Перевод А. Златкина.
МУЖЧИНА
Кто-то забарабанил в дверь. Датуна в темноте широко раскрыл глаза. «Наверное, он», — от этой мысли сердце забилось чаще.
— Кто там? — спросила женщина.
— Кто еще может быть, — послышался осипший мужской голос.
«Он», — подумал Датуна и от страха сунул голову под одеяло.
— Оставь меня в покое, Шукрия.
— Отопри, мне нужно кое-что тебе сказать!
— Говорить днем надо, испорченный ты человек, убирайся отсюда! — Молодая женщина встала с постели.
«Если бы отец был здесь, этот не посмел бы прийти», — подумал Датуна.
— Ты же знаешь, Шукрия, я не открою. Никому не говорю, что ты сюда ходишь, не хочу, чтобы у тебя неприятности были, так отстань, оставь нас в покое! — Датунина мать уже стояла у двери и оттуда упрашивала пришельца.
— Э, птичка, открой мне, скажу тебе кое-что, а потом хоть убивай меня, если хочешь.
— Говори оттуда, — женщина плакала, кутаясь в одеяло.
— Тут холодно, птичка.
«Убивай, если хочешь», — когда он произнес эти слова, у Датуны словно что-то вспыхнуло в голове. Он выглянул из-под одеяла, потом спустил ноги на пол.
— Уходи, Шукри, умоляю, неужели у тебя сестры нет, бессовестный! — взмолилась женщина.
— При чем здесь сестра. Я тебя люблю. Открывай, а не то высажу дверь.
Датуна так подкрался к висевшему на стене ружью, что мать, которая стояла у двери, ничего не услышала.
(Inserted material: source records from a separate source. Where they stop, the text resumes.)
[Wnt protein] O-palmitoleoyl-L-serine hydrolase
EC 3.1.1.98
Class: Hydrolases > Acting on ester bonds > Carboxylic-ester hydrolases
Systematic name: [Wnt]-O-(9Z)-hexadec-9-enoyl-L-serine acylhydrolase
Also called: Notum

[Reaction]
  [Wnt]-O-(9Z)-hexadec-9-enoyl-L-serine + H2O = [Wnt]-L-serine + (9Z)-hexadec-9-enoate

[Reactions in KEGG]
  [Wnt]-O-(9Z)-hexadec-9-enoyl-L-serine + H2O <=> [Wnt]-L-serine + (9Z)-Hexadecenoic acid (R11202)

[Substrates]
  [Wnt]-O-(9Z)-hexadec-9-enoyl-L-serine; H2O

[Products]
  [Wnt]-L-serine; (9Z)-hexadec-9-enoate

[Comment]
  The enzyme removes the palmitoleate modification that is introduced to specific L-serine residues in Wnt proteins by EC 2.3.1.250, [Wnt protein]-O-palmitoleoyl transferase.

[Orthologs]
  O-palmitoleoyl-L-serine hydrolase (NOTUM, K19882): human NOTUM; Arabidopsis AT2G46930, AT3G05910, AT3G09405, AT3G09410, AT3G62060, AT4G19420, AT5G23870, AT5G26670

[History]
  EC 3.1.1.98 created 2015

[References]
  Kakugawa S et al. Notum deacylates Wnt proteins to suppress signalling activity. Nature 519:187-92 (2015) PMID:25731175
insulin-like neuropeptide
KEGG ortholog K19764
Symbol: INS7

Pathways
Longevity regulating pathway - worm (map04212)
Longevity regulating pathway - multiple species (map04213)

Genes in model organisms
Caenorhabditis elegans (nematode): ins-7

References
Kawli T and Tan MW. Neuroendocrine signals modulate the innate immunity of Caenorhabditis elegans through insulin signaling. Nat Immunol 9:1415-24 (2008) doi:10.1038/ni.1672
Organism: Homo sapiens
Source: UniProt family, subfamily

Members (11):
1. ATL1, ATL2, ATL3, GBP1, GBP2, GBP3, GBP4, GBP5, GBP6, GBP7, RNF112

Category: GB1
Glycocholic Acid
Sus scrofa, Comparative Toxicogenomics Database, MeSH D006000

Effects on cell and tissue processes:
- [deoxynivalenol affects amino acid metabolic process] which affects the abundance of Glycocholic Acid, in Jejunum, Enterocytes, Cell Line (PMID 37257635)
CDC27 (Homo sapiens): relations recorded in PhosphoSitePlus

CDC27 has its phosphorylation controlled by CDK1 [PMID 14657031, 16565220, 16964243, 18420821, 18669648, 19413330 and 17 more]; CSNK2A1 [PMID 21209074]; PLK1 [PMID 14657031, 16565220, 16964243, 18420821, 18669648, 19413330 and 17 more]; PRKAA2 [PMID 22137581, 22617229, 23186163].
CDC27 has its state changed by CDK1 [PMID 11859075, 14657031, 16565220, 16964243, 18420821, 18669648 and 18 more]; PLK1 [PMID 11859075, 14657031, 16565220, 16964243, 18420821, 18669648 and 18 more].
MNXR180130: L-Proline,2-oxoglutarate:oxygen oxidoreductase (4-hydroxylating)

Reaction: L-proline + 2-oxoglutarate + O2 = CO2 + succinate + 4-hydroxyproline
Not balanced or not checked.
Compounds:
- L-proline (MNXM114; chebi:60039), C5H9NO2, charge 0, SMILES O=C([O-])[C@@H]1CCC[NH2+]1
- 2-oxoglutarate (MNXM1368744; chebi:16810), C5H4O5, charge -2, SMILES O=C([O-])CCC(=O)C(=O)[O-]
- O2 (MNXM735438; chebi:15379), O2, charge 0, SMILES O=O
- CO2 (MNXM13; chebi:16526), CO2, charge 0, SMILES O=C=O
- succinate (MNXM25; chebi:30031), C4H4O4, charge -2, SMILES O=C([O-])CCC(=O)[O-]
- 4-hydroxyproline (MNXM736066; seedM:cpd29317)
EC numbers: 1.14.11.2 (procollagen-proline 4-dioxygenase)

The same reaction in each source database:
- ModelSEED rxn32280 (L-Proline,2-oxoglutarate:oxygen oxidoreductase (4-hydroxylating); rxn635_g): O2 + 2-Oxoglutarate + L-Proline = CO2 + Succinate + 4-hydroxyproline
- ModelSEED rxn32283 (L-Proline,2-oxoglutarate:oxygen oxidoreductase (4-hydroxylating); rxn635_v): O2 + 2-Oxoglutarate + L-Proline = CO2 + Succinate + 4-hydroxyproline
1(3)-O-alkylglycerol

SwissLipids class SLM:000117131.
Abbreviation: MAG(O-) | MG(O-)
Synonyms: Monoacylglycerol (O-)
Parent class: Monoalkylglycerol
Formula: C3H7O3R
SMILES: OCC(O)CO[*]
ChEBI: CHEBI:77997
Subclasses: 1-O-alkyl-sn-glycerol
Lipid structures in the class: 17
# Lysophospholipase D GDPD1 (gene GDPD1, UniProt Q8N9F7, HMDBP12175); also called Glycerophosphodiester phosphodiesterase 4, Glycerophosphodiester phosphodiesterase domain-containing protein 1

Organism: Homo sapiens
EC: 3.1.4.-
Specific function: Hydrolyzes lysoglycerophospholipids to produce lysophosphatidic acid (LPA) and the corresponding amines (PubMed:27637550, PubMed:25596343). Shows a preference for 1-O-alkyl-sn-glycero-3-phosphocholine (lyso-PAF), lysophosphatidylethanolamine (lyso-PE) and lysophosphatidylcholine (lyso-PC) (PubMed:27637550, PubMed:25596343). May be involved in bioactive N-acylethanolamine biosynthesis from both N-acyl-lysoplasmenylethanolamin (N-acyl-lysoPlsEt) and N-acyl-lysophosphatidylethanolamin (N-acyl-lysoPE) (PubMed:27637550, PubMed:25596343). In addition, hydrolyzes glycerophospho-N-acylethanolamine to N-acylethanolamine (PubMed:27637550). Does not display glycerophosphodiester phosphodiesterase activity, since it cannot hydrolyze either glycerophosphoinositol or glycerophosphocholine (By similarity).
Domains: GDPD (PF03009)

## Associated metabolites
1-O-Hexadecyl-sn-glycero-3-phosphocholine; Lysophosphatidylcholine

## Pathways
Ether lipid metabolism (map00565)

## Gene Ontology
Biological process: glycerophospholipid catabolic process; N-acylethanolamine metabolic process
Cellular component: integral to membrane; endoplasmic reticulum membrane; endoplasmic reticulum; membrane; perinuclear region of cytoplasm
Molecular function: metal ion binding; lysophospholipase activity; phosphoric diester hydrolase activity

## References
PMID 14702039, PMID 15489334, PMID 16625196, PMID 16147865, PMID 21269460, PMID 18991142, PMID 25596343, PMID 27637550
Reaction: 2 caldariellaquinone + 2 H2O = 2 caldariellaquinol + O2
Mass and charge balanced.
Compounds:
- caldariellaquinone (MNXM10865; chebi:73387), C39H66O2S2, charge 0, SMILES CSC1=C(CCC(C)CCCC(C)CCCC(C)CCCC(C)CCCC(C)CCCC(C)C)C(=O)C2=C(C=CS2)C1=O
- H2O (WATER; mnx:WATER), H2O, charge 0, SMILES [H]O[H]
- caldariellaquinol (MNXM146126; chebi:73388), C39H68O2S2, charge 0, SMILES CSC1=C(CCC(C)CCCC(C)CCCC(C)CCCC(C)CCCC(C)CCCC(C)C)C(O)=C2SC=CC2=C1O
- O2 (MNXM735438; chebi:15379), O2, charge 0, SMILES O=O

The same reaction in each source database:
- ModelSEED: O2 + 2 Caldariellaquinol = 2 H2O + 2 caldariellaquinone

Names: caldariellaquinol:O2 oxidoreductase (H+-transporting)
EC numbers: 1.10.3.13 (Transferred entry: 7.1.1.4)
Source identifiers: ModelSEED rxn40241
MetaNetX MNXR183408
MNXR191190: Microsomal Epoxide Hydrolase

Reaction: (9R,10S)-9(10)-EpOME + H2O = 9,10-dihydroxy-(12Z)-octadecenoate + H(+)
Mass and charge balanced.
Compounds:
- (9R,10S)-9(10)-EpOME (MNXM1108384; chebi:86022), C18H32O3, charge 0, SMILES CCCCC/C=C\C[C@@H]1O[C@@H]1CCCCCCCC(=O)O
- H2O (WATER; mnx:WATER), H2O, charge 0, SMILES [H]O[H]
- 9,10-dihydroxy-(12Z)-octadecenoate (MNXM1371823; chebi:84027), C18H33O4, charge -1, SMILES CCCCC/C=C\CC(O)C(O)CCCCCCCC(=O)[O-]
- H(+) (MNXM1; mnx:PROTON), H, charge 1, SMILES [H+]
EC numbers: 3.3.2.-; 3.3.2.10 (soluble epoxide hydrolase)

The same reaction in each source database:
- BiGG RE3259C (Microsomal Epoxide Hydrolase): 9,10-hydroxyoctadec-12(Z)-enoate = H2O H2O + 9(10)-EpOME
- BiGG RE3259R (RE3259): 9,10-hydroxyoctadec-12(Z)-enoate = H2O H2O + 9(10)-EpOME
- KEGG R07122 (9(10)-EpOME hydrolase): 9(10)-EpOME + H2O <=> 9,10-DHOME
- SABIO-RK 7625: H2O + 9(10)-EpOME = 9,10-DHOME
- ModelSEED rxn04925 (9(10)-EpOME hydrolase; R07122): H2O + 9(10)-EpOME = 9,10-DHOA
Caption: Biosynthesis of lipolanthines. a) Structures of the characteristic amino acids labionin, lanthionine, avionin and aminovinylcysteine occurring in lanthipeptides. b) Microvionin biosynthesis pathway and involved biosynthetic enzymes. c) Schematic representation of tri‐modular class‐III (LanKC) and ‐IV (LanL) lanthipeptide synthetases in combination with a cysteine decarboxylase (LanD). d) Microvionin BGC with lanthipeptide‐synthetase and precursor peptide genes (coral), cysteine decarboxylase (blue), PKS related genes (purple), and exporter gene (green) highlighted.
Paper: An Amphipathic Alpha‐Helix Guides Maturation of the Ribosomally‐Synthesized Lipolanthines. Vincent Wiebach, et al. Angew Chem Int Ed Engl. 2020 Sep 14;59(38):16777-16785. PMC7540663, Figure 1
Pathway figure: Biosynthesis of lipolanthines
C1y-C1y:*-*:C1x+C1x+O1a-C1x+C1x+O1a
KEGG reaction class RC00886 (atom-type changes at the reaction centre, the different atoms and the matched atoms)

Substrate-product pairs:
16alpha-Hydroxysteroid / 16beta-Hydroxysteroid
7-Oxateasterone / 7-Oxatyphasterol

Reactions:
16alpha-Hydroxysteroid <=> 16beta-Hydroxysteroid (R03228)
7-Oxateasterone <=> 7-Oxatyphasterol (R08842)

Pathways:
Brassinosteroid biosynthesis (rn00905)
[Zhao 2010] Zhao, Y.; Sui, X.; Ren, H. From procaspase-8 to caspase-8: revisiting structural functions of caspase-8 (2010), J. Cell. Physiol., 225, 316-320.
[O'Donnell 2011] O'Donnell, M.A.; Perez-Jimenez, E.; Oberst, A.; Ng, A.; Massoumi, R.; Xavier, R.; Green, D.R.; Ting, A.T. Caspase 8 inhibits programmed necrosis by processing CYLD (2011), Nat. Cell Biol., 13, 1437-1442.
[Oberst 2011] Oberst, A.; Green, D.R. It cuts both ways: reconciling the dual roles of caspase 8 in cell death and survival (2011), Nat. Rev. Mol. Cell Biol., 12, 757-763.
[Zhang 2014] Zhang, D.; Wang, H.W.; Yao, C.L. Molecular and acute temperature stress response characterizations of caspase-8 gene in two mussels, Mytilus coruscus and Mytilus galloprovincialis (2014), Comp. Biochem. Physiol. B, 177-178, 10-20.
[Shen 2015] Shen, C.; Yue, H.; Pei, J.; Guo, X.; Wang, T.; Quan, J.M. Crystal structure of the death effector domains of caspase-8 (2015), Biochem. Biophys. Res. Commun., 463, 297-302 .
[Saavedra 2019] Saavedra, E.; Del Rosario, H.; Brouard, I.; Quintana, J.; Estevez, F. 6-Benzyloxy-4-bromo-2-hydroxychalcone is cytotoxic against human leukaemia cells and induces caspase-8- and reactive oxygen species-dependent apoptosis (2019), Chem. Biol. Interact., 298, 137-145 .
[Sun 2015] Sun, S.; Ge, X.; Zhu, J.; Zhang, W.; Zhang, Q. Molecular cloning, immunohistochemical localization, characterization and expression analysis of caspase-8 from the blunt snout bream (Megalobrama amblycephala) exposed to ammonia (2015), Fish Shellfish Immunol., 47, 645-654 .
diminazene aceturate
Homo sapiens, Comparative Toxicogenomics Database, MeSH C003915

Diminazene aceturate results in decreased expression of mRNA:
- AURKA, CCNA2, CDC25A, FOXM1, FURIN, MCM3, MKI67, MYC, PCNA, PLK1, PLK4 (PMID 37681557)

Diminazene aceturate results in decreased expression of protein:
- ACTA2, COL1A1, CYBB, IL6, CCL2, NCF1, NOX1, TNF (PMID 29977014)

Diminazene aceturate results in decreased phosphorylation of protein:
- SMAD2, SMAD3 (PMID 29977014)

Diminazene aceturate results in increased expression of mRNA:
- ACE2 (PMID 26862037)

Diminazene aceturate results in increased expression of protein:
- ACE2 (PMID 26862037)

Diminazene aceturate results in increased expression of protein alternative form:
- AGT (PMID 26862037)

Diminazene aceturate results in increased activity of protein:
- CASP3 (PMID 37681557)

Diminazene aceturate results in decreased transport of protein:
- NCF2 (PMID 29977014)

Diminazene aceturate results in decreased secretion of protein:
- TNF (PMID 29977014)

Interactions in context:
- ACE2 protein affects the reaction [diminazene aceturate inhibits the reaction [Lipopolysaccharides results in increased expression of AGT protein]] (PMID 26862037)
- ACE2 protein affects the reaction [diminazene aceturate inhibits the reaction [Lipopolysaccharides results in increased expression of AGTR1 mRNA]] (PMID 26862037)
- ACE2 protein affects the reaction [diminazene aceturate inhibits the reaction [Lipopolysaccharides results in increased expression of CCL2 mRNA]] (PMID 26862037)
- ACE2 protein affects the reaction [diminazene aceturate inhibits the reaction [Lipopolysaccharides results in increased expression of CCL2 protein]] (PMID 26862037)
- ACE2 protein affects the reaction [diminazene aceturate inhibits the reaction [Lipopolysaccharides results in increased expression of CXCL8 mRNA]] (PMID 26862037)
- ACE2 protein affects the reaction [diminazene aceturate inhibits the reaction [Lipopolysaccharides results in increased expression of CXCL8 protein]] (PMID 26862037)
- ACE2 protein affects the reaction [diminazene aceturate inhibits the reaction [Lipopolysaccharides results in increased expression of IL6 mRNA]] (PMID 26862037)
- ACE2 protein affects the reaction [diminazene aceturate inhibits the reaction [Lipopolysaccharides results in increased expression of IL6 protein]] (PMID 26862037)
- ACE2 protein affects the reaction [diminazene aceturate inhibits the reaction [Lipopolysaccharides results in increased phosphorylation of MAPK1 protein]] (PMID 26862037)
- ACE2 protein affects the reaction [diminazene aceturate inhibits the reaction [Lipopolysaccharides results in increased phosphorylation of MAPK3 protein]] (PMID 26862037)
- ACE2 protein affects the reaction [diminazene aceturate inhibits the reaction [Lipopolysaccharides results in increased phosphorylation of NFKBIA protein]] (PMID 26862037)
- ACE2 protein affects the reaction [diminazene aceturate promotes the reaction [Lipopolysaccharides results in increased expression of AGT protein alternative form]] (PMID 26862037)
- [Lipopolysaccharides co-treated with diminazene aceturate] results in increased expression of ACE2 mRNA (PMID 26862037)
- [Lipopolysaccharides co-treated with diminazene aceturate] results in increased expression of ACE2 protein (PMID 26862037)
- 7-Ala-angiotensin (1-7) inhibits the reaction [diminazene aceturate inhibits the reaction [Lipopolysaccharides results in increased expression of AGT protein]] (PMID 26862037)
- 7-Ala-angiotensin (1-7) inhibits the reaction [diminazene aceturate promotes the reaction [Lipopolysaccharides results in increased expression of AGT protein alternative form]] (PMID 26862037)
- diminazene aceturate inhibits the reaction [Lipopolysaccharides results in increased expression of AGT protein] (PMID 26862037)
- diminazene aceturate promotes the reaction [Lipopolysaccharides results in increased expression of AGT protein alternative form] (PMID 26862037)
- diminazene aceturate inhibits the reaction [Lipopolysaccharides results in increased expression of AGTR1 mRNA] (PMID 26862037)
- 7-Ala-angiotensin (1-7) inhibits the reaction [diminazene aceturate inhibits the reaction [Lipopolysaccharides results in increased expression of CCL2 mRNA]] (PMID 26862037)
- 7-Ala-angiotensin (1-7) inhibits the reaction [diminazene aceturate inhibits the reaction [Lipopolysaccharides results in increased expression of CCL2 protein]] (PMID 26862037)
- diminazene aceturate inhibits the reaction [Lipopolysaccharides results in increased expression of CCL2 mRNA] (PMID 26862037)
- diminazene aceturate inhibits the reaction [Lipopolysaccharides results in increased expression of CCL2 protein] (PMID 26862037)
- 7-Ala-angiotensin (1-7) inhibits the reaction [diminazene aceturate inhibits the reaction [Lipopolysaccharides results in increased expression of CXCL8 mRNA]] (PMID 26862037)
- 7-Ala-angiotensin (1-7) inhibits the reaction [diminazene aceturate inhibits the reaction [Lipopolysaccharides results in increased expression of CXCL8 protein]] (PMID 26862037)
- diminazene aceturate inhibits the reaction [Lipopolysaccharides results in increased expression of CXCL8 mRNA] (PMID 26862037)
- diminazene aceturate inhibits the reaction [Lipopolysaccharides results in increased expression of CXCL8 protein] (PMID 26862037)
- 7-Ala-angiotensin (1-7) inhibits the reaction [diminazene aceturate inhibits the reaction [Lipopolysaccharides results in increased expression of IL6 mRNA]] (PMID 26862037)
- 7-Ala-angiotensin (1-7) inhibits the reaction [diminazene aceturate inhibits the reaction [Lipopolysaccharides results in increased expression of IL6 protein]] (PMID 26862037)
- diminazene aceturate inhibits the reaction [Lipopolysaccharides results in increased expression of IL6 mRNA] (PMID 26862037)
- diminazene aceturate inhibits the reaction [Lipopolysaccharides results in increased expression of IL6 protein] (PMID 26862037)
- 7-Ala-angiotensin (1-7) inhibits the reaction [diminazene aceturate inhibits the reaction [Lipopolysaccharides results in increased phosphorylation of MAPK1 protein]] (PMID 26862037)
- diminazene aceturate inhibits the reaction [Lipopolysaccharides results in increased phosphorylation of MAPK1 protein] (PMID 26862037)
- 7-Ala-angiotensin (1-7) inhibits the reaction [diminazene aceturate inhibits the reaction [Lipopolysaccharides results in increased phosphorylation of MAPK3 protein]] (PMID 26862037)
- diminazene aceturate inhibits the reaction [Lipopolysaccharides results in increased phosphorylation of MAPK3 protein] (PMID 26862037)
- 7-Ala-angiotensin (1-7) inhibits the reaction [diminazene aceturate inhibits the reaction [Lipopolysaccharides results in increased phosphorylation of NFKBIA protein]] (PMID 26862037)
- diminazene aceturate inhibits the reaction [Lipopolysaccharides results in increased phosphorylation of NFKBIA protein] (PMID 26862037)

Effects on cell and tissue processes:
- diminazene aceturate results in increased cell death, in HeLa Cells (PMID 37681557)
- diminazene aceturate results in decreased cellular metabolic process, in HeLa Cells (PMID 37681557)
- diminazene aceturate affects regulation of mitochondrial membrane potential, in HeLa Cells, Mitochondria (PMID 37681557)
Causal activity model. Organism: Saccharomyces cerevisiae S288C.

Other statements:
- CPX-1143 (located in nucleus) [curator inference: PMID 1458536]
- CPX-1636 (located in cytosol) [mutant phenotype: PMID 8232541]
- CPX-1678 (located in nucleus) [curator inference: PMID 32561742]
- CPX-1707 (located in cytosol) [author statement supported by traceable reference: PMID 205532]
- CPX-1719 (located in plasma membrane) [direct assay: PMID 17000877]
- CPX-1719 (located in trans-Golgi network) [direct assay: PMID 17000877]
- CPX-1738 (located in cytoplasm) [high throughput direct assay: PMID 14562095]
- CPX-1838 (located in cell surface) [curator inference: PMID 11278672]
- CPX-1839 (located in Golgi apparatus) [direct assay: PMID 8991513]
- CPX-1939 (located in Golgi apparatus) [direct assay: PMID 19843283]
- CPX-2946 (located in cytosol) [direct assay: PMID 12847084]
- CPX-2946 (located in endoplasmic reticulum) [direct assay: PMID 12847084]
- CPX-3088 (located in fungal-type vacuole membrane) [direct assay: PMID 19037259]
- CPX-3265 (located in ribosome) [curator inference: GO_REF:0000036]
- CPX-429 (located in cytosol) [high throughput direct assay: PMID 26928762]
- CPX-534 (located in cellular bud neck) [direct assay: PMID 25346786]
- CPX-537 (located in cytoplasm) [sequence similarity: PMID 10625697]
- CPX-537 (located in nucleus) [sequence similarity: PMID 10625697]
- CPX-554 (located in cytosol) [high throughput direct assay: PMID 11914276]
- CPX-571 (located in cytoplasm) [sequence similarity: PMID 10625697]
- CPX-571 (located in nucleus) [sequence similarity: PMID 10625697]
- CPX-572 (located in cytoplasm) [sequence similarity: PMID 10625697]
- CPX-572 (located in nucleus) [sequence similarity: PMID 10625697]
- CPX-573 (located in cytoplasm) [sequence similarity: PMID 10625697]
- CPX-573 (located in nucleus) [sequence similarity: PMID 10625697]
- CPX-574 (located in cytoplasm) [sequence similarity: PMID 10625697]
- CPX-574 (located in nucleus) [sequence similarity: PMID 10625697]
- CPX-656 (located in nucleus) [author statement supported by traceable reference: PMID 15647753]
- CPX-692 (located in nucleus) [curator inference: PMID 9121436]
- CPX-693 (located in nucleus) [curator inference: PMID 15118075]
- CPX-756 (located in cytoplasm) [author statement supported by traceable reference: PMID 16896351]
- CPX-756 (located in nucleus) [author statement supported by traceable reference: PMID 16896351]
- CPX-773 (part of 90S preribosome) [direct assay: PMID 17515605]
- CPX-776 (located in nucleus) [physical interaction: PMID 17452446]
- CPX-783 (located in cytosolic ribosome) [direct assay: PMID 14517307]
- CPX-8127 (located in nucleus) [curator inference: PMID 32817489]
- CPX-8171 (part of proteasome core complex) [direct assay: PMID 22930756]

Gene products: CPX-1143, CPX-1636, CPX-1678, CPX-1707, CPX-1719, CPX-1738, CPX-1838, CPX-1839, CPX-1939, CPX-2946, CPX-3088, CPX-3265, CPX-429, CPX-534, CPX-537, CPX-554, CPX-571, CPX-572, CPX-573, CPX-574, CPX-656, CPX-692, CPX-693, CPX-756, CPX-773, CPX-776, CPX-783, CPX-8127, CPX-8171

Model: CC for complexes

Он снял ружье, снова лег в постель; с трудом, еле-еле отодвинув затвор, пальцем нащупал патрон, затем положил указательный палец на спуск, направил ружье на дверь и замер.
— Уходи, Шукри, ради бога, уходи, — женщина опустилась на колени перед дверью…
Дощатая дверь дрогнула под ударом ноги. Датуна оробел и убрал палец со спуска. В дверь снова ударили ногой. Женщина оглянулась на ребенка и сказала: «Не бойся, маленький, это дядя Шукри».
«Был бы отец, этот не пришел бы сюда», — хотел сказать Датуна, но не смог издать ни звука.
Женщина взглянула на стену, туда, где должно было висеть ружье; не найдя его, она начала тревожно оглядываться по сторонам, — и Датуна опять осторожно потянулся к спуску.
— Где ружье, сыночек? — тихо спросила мать.
Он не ответил. Даже если бы он и захотел что-нибудь сказать, страх помешал бы ему вымолвить слово.
Дверь снова затряслась, и в комнату вломился огромный мужчина. Женщина закричала, верзила кинулся к ней. Датуна зажмурился и нажал на спуск.
Звук выстрела и вой раненого он услышал одновременно.
Падал снег, он покрывал крыши деревни, и заснеженные крыши сверкали на солнце. Поднимающийся из труб дымок понемногу таял в воздухе.
— Входи, уважаемый Шалва, чего ж у калитки-то стоять, — приглашала гостя женщина с черной повязкой на лбу.
— Вы давеча выстрел слыхали? Не знаешь ли, в чем дело?